细胞介导的炎症反应和抗体介导的反应在控制寄生虫感染中的相对重要性存在争议。为了研究这些反应与对旋毛虫原发性感染的抵抗力或易感性之间的关系,我们感染了抗性AKR小鼠和易感B10.BR小鼠,并分析了它们的T细胞产生的细胞因子IL-2、IFN-γ和IL-5随时间和淋巴器官的变化情况。分泌IL-2的细胞在感染后第3天至第6天达到最大值,而分泌IL-5的细胞在第6天至第9天达到峰值。此前,我们发现产生IFN-γ的细胞在第6天之前达到峰值,而产生IL-4的细胞在第6天至第9天达到峰值。大多数细胞因子分泌细胞是CD4+。
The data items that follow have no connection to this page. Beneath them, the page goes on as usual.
# Ganglioside GD2 (d18:1/25:0)

Organism: Homo sapiens
Source: Harmonizome dataset HMDB Metabolites of Enzymes
Set type: metabolite
Association: protein-metabolite associations by manual literature curation
Measurement: association by literature curation

Genes (39):
- B3GALT5 (beta-1,3-galactosyltransferase 5)
- B3GNT5 (UDP-GlcNAc:betaGal beta-1,3-N-acetylglucosaminyltransferase 5)
- CD1A (CD1a molecule)
- CD1B (CD1b molecule)
- CD1C (CD1c molecule)
- CD1D (CD1d molecule)
- CD1E (CD1e molecule)
- CPTP (ceramide-1-phosphate transfer protein)
- GBA2 (glucosylceramidase beta 2)
- GBGT1 (globoside alpha-1,3-N-acetylgalactosaminyltransferase 1 (FORS blood group))
- GLTP (glycolipid transfer protein)
- GLTPD2 (glycolipid transfer protein domain containing 2)
- GM2A (ganglioside GM2 activator)
- GPAA1 (glycosylphosphatidylinositol anchor attachment 1)
- LBP (lipopolysaccharide binding protein)
- NPC2 (NPC intracellular cholesterol transporter 2)
- PIGA (phosphatidylinositol glycan anchor biosynthesis class A)
- PIGB (phosphatidylinositol glycan anchor biosynthesis class B)
- PIGC (phosphatidylinositol glycan anchor biosynthesis class C)
- PIGF (phosphatidylinositol glycan anchor biosynthesis class F)
- PIGG (phosphatidylinositol glycan anchor biosynthesis class G (EMM blood group))
- PIGH (phosphatidylinositol glycan anchor biosynthesis class H)
- PIGK (phosphatidylinositol glycan anchor biosynthesis class K)
- PIGL (phosphatidylinositol glycan anchor biosynthesis class L)
- PIGM (phosphatidylinositol glycan anchor biosynthesis class M)
- PIGN (phosphatidylinositol glycan anchor biosynthesis class N)
- PIGO (phosphatidylinositol glycan anchor biosynthesis class O)
- PIGP (phosphatidylinositol glycan anchor biosynthesis class P)
- PIGQ (phosphatidylinositol glycan anchor biosynthesis class Q)
- PIGS (phosphatidylinositol glycan anchor biosynthesis class S)
- PIGT (phosphatidylinositol glycan anchor biosynthesis class T)
- PIGU (phosphatidylinositol glycan anchor biosynthesis class U)
- PIGV (phosphatidylinositol glycan anchor biosynthesis class V)
- PIGW (phosphatidylinositol glycan anchor biosynthesis class W)
- PIGX (phosphatidylinositol glycan anchor biosynthesis class X)
- PIGY (phosphatidylinositol glycan anchor biosynthesis class Y)
- PIGZ (phosphatidylinositol glycan anchor biosynthesis class Z (Gwada blood group))
- PLEKHA8 (pleckstrin homology domain containing A8)
- PLEKHA8P1 (pleckstrin homology domain containing A8 pseudogene 1)

Link: http://www.hmdb.ca/metabolites/HMDB04934
Gene list: PRPF19
Species: Homo sapiens
Database: Enrichr library huMAP
Set type: proteins that physically interact with the named protein or belong to its complex
Resource: http://proteincomplexes.org/

Genes (10):
- PRPF6 (pre-mRNA processing factor 6)
- PRPF40A (pre-mRNA processing factor 40A)
- CDC73 (cell division cycle 73)
- PRPF8 (pre-mRNA processing factor 8)
- USP39 (ubiquitin specific peptidase 39)
- SF3A3 (splicing factor 3a subunit 3)
- DDX23 (DEAD-box helicase 23)
- U2SURP (U2 snRNP associated SURP domain containing)
- DDX17 (DEAD-box helicase 17)
- SART1 (spliceosome associated factor 1, recruiter of U4/U6.U5 tri-snRNP)
carboxylic ester hydrolase activity
Danio rerio, Gene Ontology annotations

Catalysis of the hydrolysis of a carboxylic ester bond.

Identifier: GO:0052689
Parent terms: is a hydrolase activity, acting on ester bonds
Child terms with annotated genes: aminoacyl-tRNA deacylase activity (7); 1-alkyl-2-acetylglycerophosphocholine esterase activity (3); peptidyl-tRNA hydrolase activity (5); arylesterase activity (3); cholinesterase activity (6); gluconolactonase activity (1); A2-type glycerophospholipase activity (18); sterol ester esterase activity (4); triacylglycerol lipase activity (13); 6-phosphogluconolactonase activity (2); short-chain carboxylesterase activity (6); monoacylglycerol lipase activity (8); acetylalkylglycerol acetylhydrolase activity (2); retinyl-palmitate esterase activity (3); all-trans-retinyl-ester hydrolase, 11-cis retinol forming activity (3); O-acetyl-ADP-ribose deacetylase activity (2); mycophenolic acid acyl-glucuronide esterase activity (2); carboxylesterase activity (12); A1-type glycerophospholipase activity (17); palmitoleyl hydrolase activity (3)
Aspect: molecular function
Evidence codes: IBA biological aspect of ancestor; IEA electronic annotation; ISS sequence or structural similarity

Genes annotated directly (1):
- pnpla6 (patatin-like phospholipase domain containing 6): enables, ISS PMID:22996643

Genes annotated directly: enables, IEA (9):
aadac, aadacl4, lipcb, lipia, lipib, lpl2a, lplb, nceh1b.2, pla1a

Genes annotated directly: enables, IBA (4):
- abhd11 (abhydrolase domain containing 11)
- abhd8a (abhydrolase domain containing 8a)
- abhd5b (abhydrolase domain containing 5, lysophosphatidic acid acyltransferase b)
- pon3.1 (paraoxonase 3, tandem duplicate 1)

Further genes annotated to more specific terms (74):
aars2 aarsd1 abhd10a abhd10b abhd12 abhd15b abhd2a abhd2b abhd4 abhd6a abhd6b ache adprs apmap cel.1 cel.2 ces2b ces3 dagla daglb dtd1 enpp2l gdpd3b h6pd iars1
iars2 lars1b lipea lipeb macrod1 mrpl58 notum1a notum1b notum2 ovca2 pafah1b2 pafah1b3 pgls pla2g12b pla2g1b pla2g3 pla2g4aa pla2g4ab pla2g4c pla2g4f.1 pla2g4f.2 pla2g6 pla2g7 plaat1 plaat1l.1
plaat1l.2 plb1 pnpla2 pnpla7b pnpla8 pon3.2 proca1 ptrh1 ptrh2 ptrhd1 rarres3 rgn rpe65a rpe65b rpe65c si:ch211-117n7.6 si:ch211-71n6.4 si:ch73-55i23.1 si:ch73-89b15.3 si:dkey-177p2.18 si:dkey-19e4.5 si:dkey-30c15.17 siae vars1
Cataract
Homo sapiens, Human Protein Atlas

Genes (98):
- ABHD12 (abhydrolase domain containing 12, lysophospholipase)
- ABHD5 (abhydrolase domain containing 5, lysophosphatidic acid acyltransferase)
- AGK (acylglycerol kinase)
- AGPS (alkylglycerone phosphate synthase)
- ARL2 (ARF like GTPase 2)
- BFSP1 (beaded filament structural protein 1)
- BFSP2 (beaded filament structural protein 2)
- CHMP4B (charged multivesicular body protein 4B)
- CLPB (ClpB family mitochondrial disaggregase)
- COL11A1 (collagen type XI alpha 1 chain)
- COL2A1 (collagen type II alpha 1 chain)
- COPB1 (coat protein complex I subunit beta 1)
- CRYAA (crystallin alpha A)
- CRYAB (crystallin alpha B)
- CRYBA1 (crystallin beta A1)
- CRYBA2 (crystallin beta A2)
- CRYBA4 (crystallin beta A4)
- CRYBB1 (crystallin beta B1)
- CRYBB2 (crystallin beta B2)
- CRYBB3 (crystallin beta B3)
- CRYGB (crystallin gamma B)
- CRYGC (crystallin gamma C)
- CRYGD (crystallin gamma D)
- CRYGS (crystallin gamma S)
- CTDP1 (CTD phosphatase 1)
- CYP27A1 (cytochrome P450 family 27 subfamily A member 1)
- DKC1 (dyskerin pseudouridine synthase 1)
- DMPK (DM1 protein kinase)
- DNMBP (dynamin binding protein)
- EBP (EBP cholestenol delta-isomerase)
- EPG5 (ectopic P-granules 5 autophagy tethering factor)
- EPHA2 (EPH receptor A2)
- ERCC1 (ERCC excision repair 1, endonuclease non-catalytic subunit)
- ERCC2 (ERCC excision repair 2, TFIIH core complex helicase subunit)
- ERCC6 (ERCC excision repair 6, chromatin remodeling factor)
- FAR1 (fatty acyl-CoA reductase 1)
- FOXE3 (forkhead box E3)
- FTL (ferritin light chain)
- FYCO1 (FYVE and coiled-coil domain autophagy adaptor 1)
- GALK1 (galactokinase 1)
- GALT (galactose-1-phosphate uridylyltransferase)
- GCNT2 (glucosaminyl (N-acetyl) transferase 2 (I blood group))
- GFER (growth factor, augmenter of liver regeneration)
- GJA1 (gap junction protein alpha 1)
- GJA3 (gap junction protein alpha 3)
- GJA8 (gap junction protein alpha 8)
- GLS (glutaminase)
- GNPAT (glyceronephosphate O-acyltransferase)
- HMX1 (H6 family homeobox 1)
- HSF4 (heat shock transcription factor 4)
- HYCC1 (hyccin PI4KA lipid kinase complex subunit 1)
- IARS2 (isoleucyl-tRNA synthetase 2, mitochondrial)
- INPP5K (inositol polyphosphate-5-phosphatase K)
- KCNA4 (potassium voltage-gated channel subfamily A member 4)
- KCNJ13 (potassium inwardly rectifying channel subfamily J member 13)
- LEMD2 (LEM domain nuclear envelope protein 2)
- LIM2 (lens intrinsic membrane protein 2)
- LONP1 (lon peptidase 1, mitochondrial)
- LSS (lanosterol synthase)
- MAF (MAF bZIP transcription factor)
- MED27 (mediator complex subunit 27)
- MIP (major intrinsic protein of lens fiber)
- MSMO1 (methylsterol monooxygenase 1)
- MT-CYB (mitochondrially encoded cytochrome b)
- MVK (mevalonate kinase)
- MYH9 (myosin heavy chain 9)
- NHS (NHS actin remodeling regulator)
- NOP10 (NOP10 ribonucleoprotein)
- NUP188 (nucleoporin 188)
- OCRL (OCRL inositol polyphosphate-5-phosphatase)
- OPA3 (outer mitochondrial membrane lipid metabolism regulator OPA3)
- PANK4 (pantothenate kinase 4 (inactive))
- PEX7 (peroxisomal biogenesis factor 7)
- PHYH (phytanoyl-CoA 2-hydroxylase)
- PIK3C2A (phosphatidylinositol-4-phosphate 3-kinase catalytic subunit type 2 alpha)
- PISD (phosphatidylserine decarboxylase)
- PITX3 (paired like homeodomain 3)
- PSMC3 (proteasome 26S subunit, ATPase 3)
- RAB3GAP1 (RAB3 GTPase activating protein catalytic subunit 1)
- RAB3GAP2 (RAB3 GTPase activating non-catalytic protein subunit 2)
- RDH11 (retinol dehydrogenase 11)
- RECQL4 (RecQ like helicase 4)
- SIPA1L3 (signal induced proliferation associated 1 like 3)
- SIX6 (SIX homeobox 6)
- SLC16A12 (solute carrier family 16 member 12)
- SLC2A1 (solute carrier family 2 member 1)
- SLC33A1 (solute carrier family 33 member 1)
- SMG8 (SMG8 nonsense mediated mRNA decay factor)
- SRD5A3 (steroid 5 alpha-reductase 3)
- TDRD7 (tudor domain containing 7)
- TKFC (triokinase and FMN cyclase)
- TRPM3 (transient receptor potential cation channel subfamily M member 3)
- UNC45B (unc-45 myosin chaperone B)
- VCAN (versican)
- VIM (vimentin)
- VPS4A (vacuolar protein sorting 4 homolog A)
- VSX2 (visual system homeobox 2)
- WFS1 (wolframin ER transmembrane glycoprotein)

分泌IL-2和IFN-γ的细胞以及分泌IL-4和IL-5的细胞同时出现,这表明感染可能在刺激T细胞分化为能够分泌特定细胞因子组合的细胞,类似于假定的Th1和Th2亚群。在脾脏和肠系膜淋巴结中,B10.BR小鼠的细胞比AKR小鼠的细胞分泌更多的IL-5,正如我们之前发现的IL-4的情况一样。对于这两个品系,肠系膜淋巴结细胞产生的IL-5比脾细胞更多。AKR肠系膜淋巴结细胞产生的IL-2比B10.BR细胞更多,但脾细胞的情况则相反。AKR外周淋巴结细胞分泌的IFN-γ也比B10.BR细胞更多,但两个品系的腹腔渗出细胞产生IFN-γ的能力相当。因此,淋巴器官微环境在调节该系统中细胞因子分泌细胞的发育中起重要作用。我们还测试了IL-1可能的调节作用。外源性rIL-1α在早期增加了两个品系肠系膜淋巴结细胞中IFN-γ的分泌,但在后期没有增加;这反映了分泌IFN-γ的细胞频率增加,而不是IFN-γ mRNA转录水平的变化。外源性rIL-1α并没有持续影响IL-2、IL-4或IL-5的分泌。这些数据表明体内IL-1α的可用性可能调节分泌IFN-γ的细胞的发育。总之,淋巴结中分泌IFN-γ的T细胞的早期激活,随后分泌IL-4和IL-5的细胞几乎没有激活,这区分了抗性品系和易感品系对旋毛虫感染的反应,并且IL-1α和淋巴器官环境影响分泌IFN-γ的细胞的激活。